他捏着她的下巴,迫使她抬头,「哭什么?不高兴么?」
她咬着唇不说话,只是闭着眼睛流泪。
他不想看到她的泪水,那些脆弱不堪的东西会让他心烦意乱。
「这不正是你想要的吗?」他动作粗暴,不经润滑刺入她的身体里,用语言羞辱她,「和自己姐夫做的滋味怎么样?嗯?」
他故意狠狠撞击她,主导她身体的反应。
她紧咬唇瓣,泪流满面却固执得不肯发出一丝声音,只有偶尔难以承受之时呜咽出声,楚楚可怜。

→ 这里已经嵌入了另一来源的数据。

Column: 13046_2022_2445_MOESM18_ESM.xlsx-AASE_Cal62_KD-geneSymbol
Caption: To examine the role of ADAR, we identified AASE in **11**  Additional file 18: Table S11. AASE analysis of ADAR knockdown/knockout/overexpression cancer cell lines
Genes (828): AAK1, AAMP, AAR2, ABCA7, ABCC4, ABCD4, ABI1, ACAD10, ACD, ACP1, ACSL4, ACTN1, ACTN4, ACYP1, ADD1, ADGRB1, ADRM1, AGAP3, AGBL5, AGK, AGPAT1, AKTIP, ALPK3, AMFR, ANAPC5, ANAPC7, ANKRD10, ANKRD11, ANKRD36, ANKRD36C, ANKRD50, ANXA11, ANXA2, ANXA3, AP1G1, AP1S2, AP2M1, AP3B1, APH1A, APLP2, ARF1, ARFGAP1, ARHGAP22, ARHGAP32, ARHGDIA, ARHGEF1, ARHGEF11, ARHGEF12, ARID1B, ARIH2, ARL13B, ASAP2, ASPH, ATF4, ATF7IP2, ATM, ATMIN, ATOX1, ATP11A, ATP13A3, ATP2C1, ATP7B, ATXN2L, AUP1, AURKB, AZIN1, B3GLCT, BANP, BAP1, BBX, BCAP31, BCAR1, BCAS3, BCL2L11, BDP1, BECN1, BIN1, BIRC6, BKGD, BLCAP, BMAL2, BMP2K, BORCS8-MEF2B, BRD1, BRF1, BZW1, C8orf88, CAAP1, CALM1, CALM3, CAMLG, CAPRIN2, CARD8, CCDC126, CCDC142, CCDC159, CCDC163, CCDC24, CCDC43, CCDC66, CCDC88A, CCP110, CCT2, CD320, CD46, CD59, CDC25B, CDC27, CDC37, CDK10, CDK2, CDPF1, CEBPZOS, CENATAC, CENPT, CEP112, CEP164, CEP170B, CEP290, CEP57L1, CERS5, CFAP20DC, CHD2, CHD3, CHD4, CHID1, CIB1, CIRBP, CKAP5, CLDND1, CLINT1, CLIP2, CLK4, CLN3, CLSTN1, CLTA, CMC2, CMC4, CMSS1, CMTM7, CNN2, CNOT3, COQ3, COX5A, COX7B, CPPED1, CPSF1, CREB3, CREBBP, CSAD, CSE1L, CSNK1A1, CSNK1D, CSNK1G3, CSNK2B, CTNNA1, CTNNAL1, CTNND1, CTSZ, CTTN, CUEDC1, CXorf38, CYB5R5, CYC1, CYP2R1, CYRIB, DAXX, DCAF15, DCAF17, DCAF5, DCLK2, DCP2, DCXR, DDAH2, DDX1, DDX27, DDX39A, DDX3X, DDX41, DDX55, DEK, DELE1, DENND1B, DENND3, DENND5A, DERL2, DERL3, DET1, DGKA, DGKH, DHCR7, DHPS, DHRSX, DMTF1, DNA2, DNHD1, DNM1, DNM1L, DNM2, DOCK3, DPCD, DPF1, DPH7, DPM1, DPY19L4, DPY30, DST, DTNB, DUS3L, DUSP12, DXO, DYNLRB1, DYSF, DZIP3, ECPAS, ECT2, EEF2, EGFL7, EHMT2, EI24, EIF3A, EIF3CL, EIF3G, EIF4A2, EIF4G3, ELF4, ELFN2, ELL2, ELOC, ELOVL6, EML2, EML4, EMSY, ENAH, ENO1, ENTPD6, ENTREP3, EPB41L1, EPB41L5, ERBIN, ERC1, ERGIC3, ERRFI1, ETV4, EWSR1, EXOG, FAHD2A, FAM219B, FAM3A, FANCG, FBF1, FBLIM1, FBRS, FBXL5, FCHSD2, FERMT1, FHIP1A, FHOD3, FKTN, FLNA, FLNB, FLOT1, FN1, FNBP1, FNBP1L, FNDC3B, FNIP2, FOXM1, FOXN2, FOXRED1, FRMD6, FSTL1, FUCA2, FUZ, FZD3, FZD6, G6PC3, GAK, GANAB, GAR1, GAS6, GBA2, GBF1, GCH1, GFM2, GFPT1, GGCX, GIPC1, GIT1, GKAP1, GLIS3, GNL1, GNL2, GOLGA3, GOLGA4, GOLIM4, GOLM2, GOPC, GPAA1, GPAT4, GPATCH4, GPHRB, GPS2, GRIPAP1, GSS, GTF2H2C, GTF2I, GTF3A, GTF3C1, GUCD1, HARS2, HECTD4, HES4, HIPK3, HMGA1, HMGN3, HNRNPA2B1, HNRNPA3, HNRNPC, HNRNPDL, HNRNPH1, HNRNPH3, HNRNPM, HNRNPU, HP1BP3, HPS4, HSD3B7, HSP90AB1, HSPA4, HSPA8, HSPD1, HTD2, HUWE1, HYKK, IFI27L1, IFT54, IKBKE, IL11RA, IL17RC, IMP4, INO80, INPP5K, INTS4, IQGAP3, IRAK1, ISOC2, ISYNA1, ITCH, ITGA3, ITGAE, ITGB1, IVNS1ABP, JOSD2, KANK1, KCNAB3, KCTD20, KIF18B, KIF9, KITLG, KLC1, KLHL12, KMT5C, KRAS, KRT8, L3MBTL1, LAMB1, LBR, LCLAT1, LEF1, LPIN3, LPP, LRCH3, LRRK1, LSM14B, LSM8, LTBR, LUC7L2, LYRM7, MACROH2A1, MAD1L1, MAGI1, MAIP1, MAP4K4, MAPK3, MARK3, MAST2, MASTL, MAT1A, MBD1, MBOAT7, MCM7, MEAK7, MEIOC, MELK, MEN1, MET, MFF, MGME1, MICAL2, MICAL3, MIS18BP1, MKRN1, MLLT10, MOCOS, MOCS1, MOSMO, MPDU1, MPDZ, MPHOSPH9, MPPE1, MPRIP, MPZL1, MRPL22, MRPL23, MRPL33, MRPL43, MRPL55, MRPS18C, MSRB3, MTA1, MTERF4, MTG2, MTHFD2, MTHFSD, MTMR1, MTPN, MTRF1, MXRA7, MYADM, MYCBP2, MYL9, MYO18A, MYO5A, MZT2A, NAA40, NAB1, NARF, NAT10, NCAPD3, NCAPG2, NCOA6, NCOR2, NDST1, NDUFA13, NDUFB10, NDUFB3, NDUFS1, NDUFS6, NEK3, NEMF, NFIA, NFIB, NFIC, NFYB, NINL, NIPA2, NISCH, NIT1, NME4, NME6, NOL8, NOP16, NOP56, NPDC1, NPEPPS, NPL, NPLOC4, NSD1, NSFL1C, NSMCE2, NSMF, NUDT22, NUMA1, NUP205, NUP58, NUP85, OAZ1, OCRL, OGDH, OGT, OPA1, OSBPL8, OSER1, PABIR2, PAM, PAN2, PAQR3, PARP14, PARP6, PARP8, PASK, PCBP2, PCID2, PCNP, PCNX4, PDCD5, PDLIM7, PDP2, PDXK, PEA15, PER3, PHACTR4, PHF1, PHF14, PHF2, PHF21A, PHKG2, PI4KB, PICALM, PIEZO1, PIGF, PITPNM2, PITRM1, PLAG1, PLD1, PLEC, PLEK2, PLEKHA1, PLEKHA4, PLEKHG3, PLOD3, PMPCB, PMS2, PNPLA2, PNPO, POLD3, POLG, POLL, POLM, POLR2A, POLR2J3, POLR3G, PPA2, PPCDC, PPFIA1, PPHLN1, PPP1R12A, PPP1R7, PPP6R2, PPRC1, PRC1, PRDM11, PRDM2, PRDX1, PRELID2, PRKCSH, PRKD3, PRKDC, PROSER2, PRPF38B, PSIP1, PSMB7, PSMC3, PSMC6, PSMD11, PTBP2, PTGES3L-AARSD1, PTPN9, PTPRA, PUF60, PXDN, PXN, PYCR2, RAB27A, RABAC1, RACK1, RAD17, RAD54L2, RAD9A, RAI14, RALY, RANBP1, RANBP3, RAP1B, RAPGEF2, RAPGEF6, RASA2, RBFOX2, RBIS, RBM48, RBMS2, RDM1, RER1, REXO5, RGL1, RGL2, RHPN1, RILPL1, RIPOR1, RNF138, RNF185, RNF212, RNH1, RO60, RPL13, RPL23, RPL26L1, RPL30, RPL35A, RPL7A, RPP14, RPP21, RPS15, RPS24, RPS6KA4, RPS6KB1, RPUSD1, RREB1, RSPRY1, RSRC2, RSRP1, RTEL1, RTF2, RUSC1, RUSF1, RWDD1, SAE1, SAMD4A, SAR1A, SAT1, SBNO1, SCAP, SCHIP1, SCRIB, SEC22C, SEC31A, SEC62, SELENOF, SENP3, SERPINB1, SETD9, SFI1, SGCE, SH2D3A, SH3BP2, SH3D19, SH3GL1, SH3GLB1, SH3YL1, SHC1, SHFL, SIPA1L1, SKAP1, SKIL, SLC10A7, SLC12A8, SLC20A1, SLC25A1, SLC25A23, SLC25A25, SLC2A4RG, SLC2A8, SLC35A3, SLC35B3, SLC35D4, SLC66A2, SLC6A8, SLC71A1, SLC7A6, SLC8B1, SLFN12, SLMAP, SLX4IP, SMARCA4, SMC1B, SMC4, SMC6, SMG7, SMIM7, SMPD1, SMPD4, SMUG1, SMURF2, SNF8, SNRPA1, SNRPB, SNX21, SNX5, SORBS3, SPACA6, SPATA6L, SPDL1, SPECC1L, SPEG, SPG7, SPNS1, SPOUT1, SPRY3, SPSB3, SPTAN1, SQLE, SRRM2, SSH2, ST3GAL4, ST7L, STAG1, STAG3, STAT6, STK17A, SUMF2, SUPT5H, SUPT7L, SYNE2, TASP1, TATDN1, TBC1D17, TBC1D23, TCF20, TCF3, TCF7L2, TEX10, TFDP1, TFIP11, TGFBR2, TGOLN2, TIA1, TIMP1, TINF2, TM7SF2, TM9SF4, TMEM120B, TMEM126B, TMEM138, TMEM150A, TMEM170B, TMEM175, TMEM80, TMEM8B, TNIP1, TNRC6A, TOM1L1, TOX2, TPCN2, TPD52L2, TPM1, TPM2, TPP2, TPRA1, TRAF4, TRDMT1, TRIM11, TRIM16, TRIM32, TRIO, TRMT6, TRRAP, TSLIG1, TSNAX, TSPAN14, TSPAN5, TTC31, TUBB6, TUBGCP2, TUSC3, TVP23C, TXLNA, UBE2D3, UBE2G1, UBE2J2, UBQLN1, UCHL1, UCHL5, UGGT2, ULK3, UMAD1, UNC45A, USP10, USP13, USP21, USP47, USP53, USP9X, UTP4, VAPA, VARS1, VCAN, VDR, VEZT, VIRMA, VPS13A, VPS13C, VPS18, VPS36, VPS37A, VTI1A, WASHC4, WDR1, WDR59, WDR90, WIPI2, WSB1, XPO1, XRRA1, YBX3, YPEL5, YTHDC1, YWHAE, YWHAZ, YY1AP1, ZBTB40, ZC3H18, ZC3H4, ZCCHC10, ZFAND5, ZFAND6, ZFYVE16, ZFYVE21, ZGRF1, ZMIZ2, ZMYM2, ZNF10, ZNF136, ZNF23, ZNF253, ZNF267, ZNF28, ZNF33B, ZNF346, ZNF480, ZNF541, ZNF611, ZNF800, ZNG1A, ZNG1E, ZNRD2, ZSCAN32, ZWINT, ZYX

他看见她红润娇嫩的唇瓣被咬得发白,而后渗出血丝,伸手捏住她的下颚不许她再咬,俯首狠狠吻住,去吮吸那破裂的伤口,带着血腥味搅进彼此的口腔,唇舌湿濡纠缠,身下越发激烈的索取讨伐。
……
他将她折腾得奄奄一息,心中的怒火却半点没有平息。
明亮的烛光中,她蜷缩着身体无声垂泪,身上那些青紫交加的痕迹是那么刺目显眼。
萧珩冷冷看着她,口吻嘲弄:「你想要什么?做妾,还是平妻?若是拉不下脸来,做个外室也未尝不可。」
她不说话。
萧珩披上衣服,起身欲走。
她突然拉住他,「姐夫……」
萧珩怔住。
她终于肯开口说话了……
她的声音哀婉而凄楚,带着无限悲伤。萧珩觉得这声音就像一股温婉却也冷冽的山泉,瞬间将自己的火冒三丈熄灭……
他转身看她。
那双美丽的眼眸已经睁开,此刻却微微红肿,泪珠滚落,她哭得连鼻尖也泛着红。
萧珩心头不忍,将她抱起来搂在怀里,低声问:「你从什么时候知道是我?」
嗓音温柔入骨,刚才的怒火……不知何时已经烟消云散……
她垂着头,小鸟依人模样,连声音也乖巧至极:「……我认得你的脚步声。」
言下之意,从一开始她就知道是他。